─── DATA TO USE ───
## Genes
* WNT2 (136361224): wingless-type MMTV integration site family, member 2 [K00182]
* WNT2B (136371503): wingless-type MMTV integration site family, member 2 [K00182]
* WNT4 (136370779): wingless-type MMTV integration site family, member 4 [K00408]
* WNT5B (136361458): wingless-type MMTV integration site family, member 5 [K00444]
* WNT5A (136365980): wingless-type MMTV integration site family, member 5 [K00444]
* WNT6 (136363859): wingless-type MMTV integration site family, member 6 [K00445]
* WNT7B (136361492): wingless-type MMTV integration site family, member 7 [K00572]
* 136366110: wingless-type MMTV integration site family, member 7 [K00572]
* PIK3CA (136365371): phosphatidylinositol 4,5-bisphosphate 3-kinase catalytic subunit alpha isoform [K00922; EC 2.7.1.153]
* PIK3CB (136365496): phosphatidylinositol 4,5-bisphosphate 3-kinase catalytic subunit beta isoform [K00922; EC 2.7.1.153]
* PIK3CD (136370868): phosphatidylinositol 4,5-bisphosphate 3-kinase catalytic subunit delta isoform isoform X1 [K00922; EC 2.7.1.153]
* WNT9A (136362458): wingless-type MMTV integration site family, member 9 [K01064]
* WNT9B (136372136): wingless-type MMTV integration site family, member 9 [K01064]
* PTEN (136364387): phosphatidylinositol 3,4,5-trisphosphate 3-phosphatase and dual-specificity protein phosphatase PTEN isoform X1 [K01110; EC 3.1.3.16, 3.1.3.48, 3.1.3.67]
* WNT10A (136363858): wingless-type MMTV integration site family, member 10 [K01357]
* 136373399: LOW QUALITY PROTEIN: protein Wnt-11b-like [K01384]
* 136373894: protein Wnt-11b-like [K01384]
* WNT16 (136361973): wingless-type MMTV integration site family, member 16 [K01558]
* ATP6V1H (136368671): V-type H+-transporting ATPase subunit H [K02144]
* ATP6V1A (136375495): V-type H+-transporting ATPase subunit A [K02145; EC 7.1.2.2]
* ATP6V1B1 (136359928): V-type H+-transporting ATPase subunit B [K02147]
* ATP6V1B2 (136372593): V-type H+-transporting ATPase subunit B [K02147]
* ATP6V1C2 (136358782): V-type H+-transporting ATPase subunit C [K02148]
* ATP6V1C1 (136370819): V-type H+-transporting ATPase subunit C [K02148]
* ATP6V1D (136362657): V-type H+-transporting ATPase subunit D [K02149]
* ATP6V1E1 (136361472): V-type H+-transporting ATPase subunit E [K02150]
* ATP6V1F (136361201): V-type H+-transporting ATPase subunit F [K02151]
* ATP6V1G3 (136365195): V-type H+-transporting ATPase subunit G [K02152]
* ATP6V1G1 (136369581): V-type H+-transporting ATPase subunit G [K02152]
* FZD2 (136372411): frizzled 2 [K02235]
* FZD3 (136358669): frizzled 3 [K02329]
* DVL3 (136365425): segment polarity protein dishevelled [K02353]
* DVL1 (136370886): segment polarity protein dishevelled [K02353]
* FZD4 (136375654): (RefSeq) frizzled-4 [K02354]
* FZD8 (136358816): frizzled 5/8 [K02375]
* FZD5 (136363419): frizzled 5/8 [K02375]
* FZD6 (136370842): frizzled 6 [K02376]
* FZD1 (136360154): frizzled 1/7 [K02432]
* FZD7 (136363405): frizzled 1/7 [K02432]
* PIK3R3 (136364853): phosphatidylinositol 3-kinase regulatory subunit gamma [K02649]
* PIK3R2 (136371928): phosphatidylinositol 3-kinase regulatory subunit beta isoform X1 [K02649]
* PIK3R1 (136374658): phosphatidylinositol 3-kinase regulatory subunit alpha isoform X1 [K02649]
* PRKCA (136369494): classical protein kinase C alpha type [K02677; EC 2.7.11.13]
* HRAS (136362475): GTPase HRas [K02833]
* FZD10 (136369114): (RefSeq) frizzled-10 [K02842]
* FZD9 (136369948): (RefSeq) frizzled-9 [K02842]
* RPS6 (136374052): small subunit ribosomal protein S6e [K02991]
* LRP6 (136361480): low density lipoprotein receptor-related protein 5/6 [K03068]
* LRP5 (136362476): low density lipoprotein receptor-related protein 5/6 [K03068]
* GSK3B (136375475): glycogen synthase kinase 3 beta [K03083; EC 2.7.11.26]
* SOS1 (136359762): son of sevenless [K03099]
* SOS2 (136362714): son of sevenless [K03099]
* TNFRSF1A (136375488): (RefSeq) tumor necrosis factor receptor superfamily member 1A isoform X1 [K03158]
* WNT1 (136372812): wingless-type MMTV integration site family, member 1 [K03209]
* EIF4B (136372797): translation initiation factor 4B [K03258]
* EIF4E (136360568): translation initiation factor 4E [K03259]
* EIF4E2 (136365434): translation initiation factor 4E [K03259]
* EIF4E1B (136367307): translation initiation factor 4E [K03259]
* SKP2 (136373898): F-box and leucine-rich repeat protein 1 (S-phase kinase-associated protein 2) [K03875]
* GRB2 (136369263): growth factor receptor-bound protein 2 [K04364]
* BRAF (136361658): B-Raf proto-oncogene serine/threonine-protein kinase [K04365; EC 2.7.11.1]
* RAF1 (136366092): RAF proto-oncogene serine/threonine-protein kinase isoform X1 [K04366; EC 2.7.11.1]
* MAP2K1 (136366905): dual specificity mitogen-activated protein kinase kinase 1 [K04368; EC 2.7.12.2]
* MAP2K2 (136371752): dual specificity mitogen-activated protein kinase kinase 2 [K04369; EC 2.7.12.2]
* LAMTOR3 (136360553): ragulator complex protein LAMTOR3 [K04370]
* MAPK1 (136368917): mitogen-activated protein kinase 1 [K04371; EC 2.7.11.24]
* RPS6KA3 (136358100): ribosomal protein S6 kinase alpha-1/2/3/6 [K04373; EC 2.7.11.1]
* RPS6KA2 (136359313): ribosomal protein S6 kinase alpha-1/2/3/6 [K04373; EC 2.7.11.1]
* RPS6KA1 (136371358): ribosomal protein S6 kinase alpha-1/2/3/6 [K04373; EC 2.7.11.1]
* 136373347: ribosomal protein S6 kinase alpha-1/2/3/6 [K04373; EC 2.7.11.1]
* RPS6KA6 (136374139): ribosomal protein S6 kinase alpha-1/2/3/6 [K04373; EC 2.7.11.1]
* AKT3 (136359382): RAC-gamma serine/threonine-protein kinase [K04456; EC 2.7.11.1]
* AKT1 (136362823): RAC-alpha serine/threonine-protein kinase isoform X1 [K04456; EC 2.7.11.1]
* 136374919: RAC serine/threonine-protein kinase [K04456; EC 2.7.11.1]
* CHUK (136364390): inhibitor of nuclear factor kappa-B kinase subunit alpha [K04467; EC 2.7.11.10]
* RHOA (136365991): Ras homolog gene family, member A [K04513]
* INS (136363178): insulin [K04526]
* INSR (136371925): (RefSeq) insulin receptor [K04527; EC 2.7.10.1]
* RPS6KB2 (136362108): ribosomal protein S6 kinase beta-2 isoform X1 [K04688; EC 2.7.11.1]
* RPS6KB1 (136370200): ribosomal protein S6 kinase beta-1 isoform X1 [K04688; EC 2.7.11.1]
* IGF1R (136366952): insulin-like growth factor 1 receptor [K05087; EC 2.7.10.1]
* IGF1 (136361787): insulin-like growth factor 1 [K05459]
* PDPK1 (136368230): 3-phosphoinositide-dependent protein kinase 1 isoform X1 [K06276; EC 2.7.11.1]
* PRKAA2 (136365107): 5'-AMP-activated protein kinase catalytic subunit alpha-2 isoform X1 [K07198; EC 2.7.11.31]
* PRKAA1 (136373946): LOW QUALITY PROTEIN: 5'-AMP-activated protein kinase catalytic subunit alpha-1 [K07198; EC 2.7.11.31]
* MTOR (136370769): serine/threonine-protein kinase mTOR [K07203; EC 2.7.11.1]
* RPTOR (136369438): regulatory-associated protein of mTOR isoform X1 [K07204]
* EIF4EBP1 (136372450): eukaryotic translation initiation factor 4E binding protein 1 [K07205]
* TSC1 (136369759): hamartin isoform X1 [K07206]
* TSC2 (136368004): tuberin isoform X1 [K07207]
* RHEB (136358259): GTP-binding protein Rheb [K07208]
* IKBKB (136372638): inhibitor of nuclear factor kappa-B kinase subunit beta [K07209; EC 2.7.11.10]
* STK11 (136371914): serine/threonine-protein kinase STK11 [K07298; EC 2.7.11.1]
* KRAS (136361624): GTPase KRas isoform X1 [K07827]
* NRAS (136371498): GTPase NRas [K07828]
* MLST8 (136368010): target of rapamycin complex subunit LST8 [K08266]
* RICTOR (136373719): rapamycin-insensitive companion of mTOR [K08267]
* ULK2 (136370174): serine/threonine-protein kinase ULK2 [K08269; EC 2.7.11.1]
* DDIT4 (136364366): DNA damage-inducible transcript 4 protein [K08270]
* STRADA (136372317): STE20-related kinase adapter protein alpha [K08271]
* CAB39L (136357730): calcium binding protein 39 [K08272]
* CAB39 (136365500): calcium binding protein 39 [K08272]
* FLCN (136367959): folliculin [K09594]
* CLIP1 (136369045): CAP-Gly domain-containing linker protein 1 [K10421]
* TELO2 (136368237): telomere length regulation protein [K11137]
* SGK1 (136359105): serum/glucocorticoid-regulated kinase 1 [K13302; EC 2.7.11.1]
* 136366440: large neutral amino acids transporter small subunit 1 isoform X1 [K13780]
* SEC13 (136366216): protein SEC13 homolog [K14004]
* SLC38A9 (136373960): solute carrier family 38 (sodium-coupled neutral amino acid transporter), member 9 [K14995]
* RNF152 (136365560): E3 ubiquitin-protein ligase RNF152 [K15705; EC 2.3.2.27]
* LPIN1 (136358774): phosphatidate phosphatase LPIN [K15728; EC 3.1.3.4]
* LPIN2 (136367690): phosphatidate phosphatase LPIN [K15728; EC 3.1.3.4]
* LPIN3 (136368679): phosphatidate phosphatase LPIN [K15728; EC 3.1.3.4]
* IRS1 (136365646): insulin receptor substrate 1 [K16172]
* 136370464: Ras-related GTP-binding protein A/B [K16185]
* RRAGD (136358945): ras-related GTP-binding protein D [K16186]
* RRAGC (136371340): ras-related GTP-binding protein C [K16186]
* STRADB (136363410): STE20-related kinase adapter protein beta [K17532]
* PRKCB (136368019): classical protein kinase C beta type [K19662; EC 2.7.11.13]
* GRB10 (136366058): growth factor receptor-bound protein 10 [K20064]
* SESN2 (136371249): sestrin 2 [K20394]
* TBC1D7 (136364389): TBC1 domain family member 7 [K20396]
* LAMTOR1 (136375228): ragulator complex protein LAMTOR1 [K20397]
* LAMTOR2 (136373060): ragulator complex protein LAMTOR2 [K20398]
* LAMTOR4 (136374913): ragulator complex protein LAMTOR4 [K20399]
* FNIP1 (136367422): folliculin-interacting protein 1 [K20400]
* FNIP2 (136360421): folliculin-interacting protein 2 [K20401]
* 136368555: DEP domain-containing mTOR-interacting protein [K20402]
* DEPTOR (136371313): DEP domain-containing mTOR-interacting protein isoform X1 [K20402]
* TTI1 (136368474): TELO2-interacting protein 1 [K20403]
* DEPDC5 (136368832): SEA/GATOR complex protein SEA1/DEPDC5 [K20404]
* NPRL2 (136366055): nitrogen permease regulator 2 [K20405]
* NPRL3 (136368139): nitrogen permease regulator 3 [K20406]
* MIOS (136360522): SEA/GATOR complex protein SEA4/MIOS [K20407]
* WDR24 (136368078): SEA/GATOR complex protein SEA2/WDR24 [K20408]
* WDR59 (136366590): SEA/GATOR complex protein SEA3/WDR59 [K20409]
* MAPKAP1 (136369876): target of rapamycin complex 2 subunit MAPKAP1/AVO1 [K20410]
* PRR5 (136361506): proline-rich protein 5 [K20411]
* PRR5L (136362482): proline-rich protein 5 [K20411]
* ULK1 (136368958): serine/threonine-protein kinase ULK1 isoform X1 [K21357; EC 2.7.11.1]
* CASTOR1 (136368763): cytosolic arginine sensor for mTORC1 subunit 1 [K23080]
* CASTOR2 (136369980): cytosolic arginine sensor for mTORC1 subunit 2 [K23081]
───
## PROMPT:
Look through the material above and print exactly the lines from the one containing "RPS6KA2 (136359313): ribosomal" to the one containing "factor 1 [K05459]", both included, and nothing more.

## SOLUTION TO THIS EXERCISE:
* RPS6KA2 (136359313): ribosomal protein S6 kinase alpha-1/2/3/6 [K04373; EC 2.7.11.1]
* RPS6KA1 (136371358): ribosomal protein S6 kinase alpha-1/2/3/6 [K04373; EC 2.7.11.1]
* 136373347: ribosomal protein S6 kinase alpha-1/2/3/6 [K04373; EC 2.7.11.1]
* RPS6KA6 (136374139): ribosomal protein S6 kinase alpha-1/2/3/6 [K04373; EC 2.7.11.1]
* AKT3 (136359382): RAC-gamma serine/threonine-protein kinase [K04456; EC 2.7.11.1]
* AKT1 (136362823): RAC-alpha serine/threonine-protein kinase isoform X1 [K04456; EC 2.7.11.1]
* 136374919: RAC serine/threonine-protein kinase [K04456; EC 2.7.11.1]
* CHUK (136364390): inhibitor of nuclear factor kappa-B kinase subunit alpha [K04467; EC 2.7.11.10]
* RHOA (136365991): Ras homolog gene family, member A [K04513]
* INS (136363178): insulin [K04526]
* INSR (136371925): (RefSeq) insulin receptor [K04527; EC 2.7.10.1]
* RPS6KB2 (136362108): ribosomal protein S6 kinase beta-2 isoform X1 [K04688; EC 2.7.11.1]
* RPS6KB1 (136370200): ribosomal protein S6 kinase beta-1 isoform X1 [K04688; EC 2.7.11.1]
* IGF1R (136366952): insulin-like growth factor 1 receptor [K05087; EC 2.7.10.1]
* IGF1 (136361787): insulin-like growth factor 1 [K05459]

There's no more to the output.